Very faintly, Marozia’s lips parted. Her eyes remained yet shut, though she said, in the lowest rasp that even Agnes strained to hear, “Get it out of me. Please.”
Agnes smoothed back the hair from her sweat-dewed forehead. “You must push. Only a little longer. I swear this trial is almost done.”
Of course, she could not swear such a thing, but her own desire to believe it was at least as powerful as Marozia’s. Her cousin’s brow furrowed, her lips twisting into a grimace, and she reached out and grasped for Agnes’s hand as she indeed gave a brutal, wrenching push.
Pliny’s head bobbed there between her legs. “Good, Princess. Now again.”
She obeyed, and this time a howl broke through her gritted teeth. Agnes let her hand be crushed in her cousin’s grip, let Marozia press her pain into Agnes, let it pour into her like a cistern filling with rainwater. She allowed the smallest pearl of hope to glisten inside her. And then—
The door swung open, with no subtlety or gentleness. In the threshold stood the leech, Truss.
Marozia’s eyes grew wide, her agony and her efforts momentarily forgotten. When she saw Truss, she screamed wordlessly.
The leech’s face went pale. He looked as though he wished to flee, and Agnes wished he would, but before he turned in cowardice, he said, “The prince waits outside the door.”
At this, a serpent within Marozia woke. She pushed herself up onto her elbows and shrieked, “Get out!”
Truss fled.
But Waltrude, who knelt on Marozia’s other side and held her knees apart for Pliny to work between them, glanced up at Agnes.

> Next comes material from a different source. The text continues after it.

## Related pathways
  Glycolysis / Gluconeogenesis; Citrate cycle (TCA cycle); Pentose phosphate pathway; Fructose and mannose metabolism; Ascorbate and aldarate metabolism; Purine metabolism; Glycine, serine and threonine metabolism; Lysine biosynthesis; Lysine degradation; Tyrosine metabolism; Phenylalanine metabolism; Chlorocyclohexane and chlorobenzene degradation; Benzoate degradation; Fluorobenzoate degradation; Phosphonate and phosphinate metabolism; Inositol phosphate metabolism; Pyruvate metabolism; Xylene degradation; Toluene degradation; Chloroalkane and chloroalkene degradation; Naphthalene degradation; Aminobenzoate degradation; Glyoxylate and dicarboxylate metabolism; Nitrotoluene degradation; Styrene degradation; Methane metabolism; Vitamin B6 metabolism; Nicotinate and nicotinamide metabolism; Atrazine degradation; Pinene, camphor and geraniol degradation; Nitrogen metabolism; Sulfur metabolism; Caprolactam degradation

“Go to him, lady,” she said quietly. “The prince must know what comes of his wife and child. He must be consulted—better him than the king.”
Agnes’s stomach twisted. Words she wished to speak became dammed within her throat. So rather than reply, she gently extricated herself from Marozia’s grasp—her cousin seemed hardly to notice, now within the fog of rage that Truss’s presence had provoked—and rose to her feet. Unsteadily, as if bloated with wine, Agnes walked toward the door. She opened it.